The walk begins at the nyala tree at Mangala – where Makuleke shepherds would gather to gossip, to set the world to rights – until they, and the rest of their community, were forcibly removed by the apartheid government in the late ’60s, their territory absorbed into the Kruger. The Makuleke got their land bank in a landmark restitution case, but have allowed SANParks to continue to conserve it, and for three concessionaires to share this patch of paradise with the public.

Our Return Africa guide, Sarah Nurse, has warned us to stay away from deep, murky rifts where crocodiles might be hiding. I swallow nervously. If we remain vigilant and stick to the transparent shallows, we’ll be safe. But if I allow myself to be seduced into complacency by the water’s languorous progress, I could lose my life – or at least a leg.

At first we walk along the bank; the water next too us is too deep and dark – too dangerous. After 10 minutes, we take off our shoes, step gingerly onto a sandbank. The flat floodplain, edged with rumpled hills, narrows until rock towers over us on either side of the river. Fish eagles drift overhead, their wails reverberating between the craggy cliffs. I stop sometimes to breathe it in, to take photographs, to marvel at the way wind and water has hewn the sandstone into majestic, mysterious forms.

Although they sometimes wander down almost vertiginous paths to drink and play in the river, today Makuleke’s elephants haven’t put in an appearance – which is a relief, as they can be notoriously bellicose.

We do see two hippos plop into the water, though. And there are crocodiles – everywhere. Some are sunbathing in the distance – as still as boulders. Others jauntily saunter in and out of the water. We spot another – an adolescent – lazily drifting downstream. I shiver as I watch it pass us, grateful for the certainty of the sandbank – and for the size of the rifle resting on Nurse’s shoulder.

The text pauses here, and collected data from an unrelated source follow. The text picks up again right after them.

# Cardiolipin Biosynthesis CL(22:5(7Z,10Z,13Z,16Z,19Z)/14:0/16:0/18:4(6Z,9Z,12Z,15Z)) (SMP0229760)

Organism: Homo sapiens
Category: Metabolite Pathway / Metabolic

## Description
Cardiolipin (CL) is an important component of the inner mitochondrial membrane where it constitutes about 20% of the total lipid composition. It is essential for the optimal function of numerous enzymes that are involved in mitochondrial energy metabolism (Wikipedia). Cardiolipin biosynthesis occurs mainly in the mitochondria, but there also exists an alternative synthesis route for CDP-diacylglycerol that takes place in the endoplasmic reticulum. This second route may supplement this pathway. All membrane-localized enzymes are coloured dark green in the image. First, dihydroxyacetone phosphate (or glycerone phosphate) from glycolysis is used by the cytosolic enzyme glycerol-3-phosphate dehydrogenase [NAD(+)] to synthesize sn-glycerol 3-phosphate. Second, the mitochondrial outer membrane enzyme glycerol-3-phosphate acyltransferase esterifies an acyl-group to the sn-1 position of sn-glycerol 3-phosphate to form 1-acyl-sn-glycerol 3-phosphate (lysophosphatidic acid or LPA). Third, the enzyme 1-acyl-sn-glycerol-3-phosphate acyltransferase converts LPA into phosphatidic acid (PA or 1,2-diacyl-sn-glycerol 3-phosphate) by esterifying an acyl-group to the sn-2 position of the glycerol backbone. PA is then transferred to the inner mitochondrial membrane to continue cardiolipin synthesis. Fourth, magnesium-dependent phosphatidate cytidylyltransferase catalyzes the conversion of PA into CDP-diacylglycerol. Fifth, CDP-diacylglycerol--glycerol-3-phosphate 3-phosphatidyltransferase synthesizes phosphatidylglycerophosphate (PGP). Sixth, phosphatidylglycerophosphatase and protein-tyrosine phosphatase dephosphorylates PGP to form phosphatidylglycerol (PG). Last, cardiolipin synthase catalyzes the synthesis of cardiolipin by transferring a phosphatidyl group from a second CDP-diacylglycerol to PG. It requires a divalent metal cation cofactor.

## Proteins
Glycerol-3-phosphate dehydrogenase [NAD(+)], cytoplasmic (GPD1, P21695); 1-Acyl-sn-glycerol-3-phosphate acyltransferase epsilon (AGPAT5, Q9NUQ2); Phosphatidate cytidylyltransferase 2 (CDS2, O95674); CDP-diacylglycerol--glycerol-3-phosphate 3-phosphatidyltransferase, mitochondrial (PGS1, Q32NB8); Phosphatidylglycerophosphatase and protein-tyrosine phosphatase 1 (PTPMT1, Q8WUK0); Cardiolipin synthase (CRLS1, Q9UJA2); Glycerol-3-phosphate acyltransferase

## Genes in the diagram
GPAM

## Metabolites
Clupanodonoyl-CoA; Coenzyme A; Cytidine monophosphate; Cytidine triphosphate; Dihydroxyacetone phosphate; Glycerol 3-phosphate; Hydrogen Ion; LysoPA(22:5(7Z,10Z,13Z,16Z,19Z)/0:0); NAD; NADH; PA(22:5(7Z,10Z,13Z,16Z,19Z)/14:0); PG(16:0/16:0); Phosphate; Pyrophosphate; Tetradecanoyl-CoA ; Water

## Reactions among these elements
1. Dihydroxyacetone phosphate + NADH => Glycerol 3-phosphate + NAD; catalysed by Glycerol-3-phosphate dehydrogenase [NAD(+)], cytoplasmic (GPD1)
2. Clupanodonoyl-CoA + Glycerol 3-phosphate => Coenzyme A + LysoPA(22:5(7Z,10Z,13Z,16Z,19Z)/0:0); catalysed by Glycerol-3-phosphate acyltransferase (GPAM)

## References
PMID 16678169, PMID 21173190, PMID 22409430, PMID 18238778, PMID 16460752, PMID 24549054, PMID 7772607, PMID 14702039, PMID 17974005
One subsystem of Lactobacillus plantarum strain M92C (Tjmoutinho/Lactobacillus), a genome-scale metabolic model of Lactiplantibacillus plantarum: 8 reactions and 11 genes.
The model file names no subsystems; reactions are grouped by the subsystem or pathway that their identifiers have in BiGG, VMH, KEGG or MetaCyc.

- H2O + Nicotinamide => NH3 + Niacin in the cytosol. Nicotinamide amidohydrolase (EC 3.5.1.19, 3.5.1.4), encoded by 1590_._596_._peg_._1612 or 1590_._596_._peg_._1613.
- PPi + Nicotinate ribonucleotide <=> PRPP + Niacin in the cytosol. Nicotinate D-ribonucleotide:diphosphate phosphoribosyltransferase (EC 2.4.2.11), encoded by 1590_._596_._peg_._1710 or 1590_._596_._peg_._1767 or 1590_._596_._peg_._2682.
- H+ + PRPP + Quinolinate => CO2 + PPi + Nicotinate ribonucleotide in the cytosol. Nicotinate-nucleotide:pyrophosphate phosphoribosyltransferase (carboxylating) (EC 2.4.2.19), encoded by 1590_._596_._peg_._296.
- ATP + Nicotinate ribonucleotide <=> PPi + Deamido-NAD in the cytosol. ATP:nicotinamide-nucleotide adenylyltransferase (EC 2.7.7.1, 2.7.7.18), encoded by 1590_._596_._peg_._3075 or 1590_._596_._peg_._3075.
- ATP + NH3 + Deamido-NAD => NAD + PPi + AMP + 2 H+ in the cytosol. deamido-NAD+:ammonia ligase (AMP-forming) (EC 6.3.1.5, 6.3.5.1), encoded by 1590_._596_._peg_._1768.
- ATP + N-Ribosylnicotinamide <=> ADP + H+ + Nicotinamide ribonucleotide in the cytosol. ATP:N-ribosylnicotinamide 5'-phosphotransferase (EC 2.7.1.22), encoded by 1590_._596_._peg_._1428 or 1590_._596_._peg_._1542.
- ATP + Nicotinamide ribonucleotide <=> NAD + PPi in the cytosol. ATP:nicotinamide-nucleotide adenylyltransferase (EC 2.7.7.1, 2.7.7.18), encoded by 1590_._596_._peg_._3075.
- ATP + NAD <=> NADP + ADP + H+ in the cytosol. ATP:NAD+ 2'-phosphotransferase (EC 2.7.1.23), encoded by 1590_._596_._peg_._1932.

Genes: 1590_._596_._peg_._296, 1590_._596_._peg_._1612, 1590_._596_._peg_._1613, 1590_._596_._peg_._3075, 1590_._596_._peg_._1710, 1590_._596_._peg_._1767, 1590_._596_._peg_._2682, 1590_._596_._peg_._1428, 1590_._596_._peg_._1542, 1590_._596_._peg_._1932, 1590_._596_._peg_._1768

Subsystem: Nicotinate and nicotinamide metabolism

Deep in the gorge, we stop by another huge nyala tree, resting on bat shit-stained boulders. And then we’re off again, not stopping until we reach a series of rapids. We shake off our rucksacks, settle on a flattish spot overlooking the water and devour our lunch. Afterwards, I doze in the sun. The river gurgles, rushes, roars. And then, when it’s too hot, when it’s almost time to leave, I clamber over smooth rocks and carefully climb into the water. I sit down – in a shallow bowl-shaped groove, the bracing torrent sliding over and around me. I’m grinning stupidly; I want to laugh – because I’m busy swimming in the Kruger Park!

I visited Pafuri as a guest of Return Africa which runs three-night trails out of two tented camps in the Makuleke concession.

This piece appeared in British Airways’ High Life magazine as part of a featured called “Step Up, Step Up for the Great High Life SA Walking Challenge”. The beautiful illustration above which accompanied the piece was by Adrie le Roux.

A private villa in Pafuri

Experiencing the Kruger as only a lucky few get to do.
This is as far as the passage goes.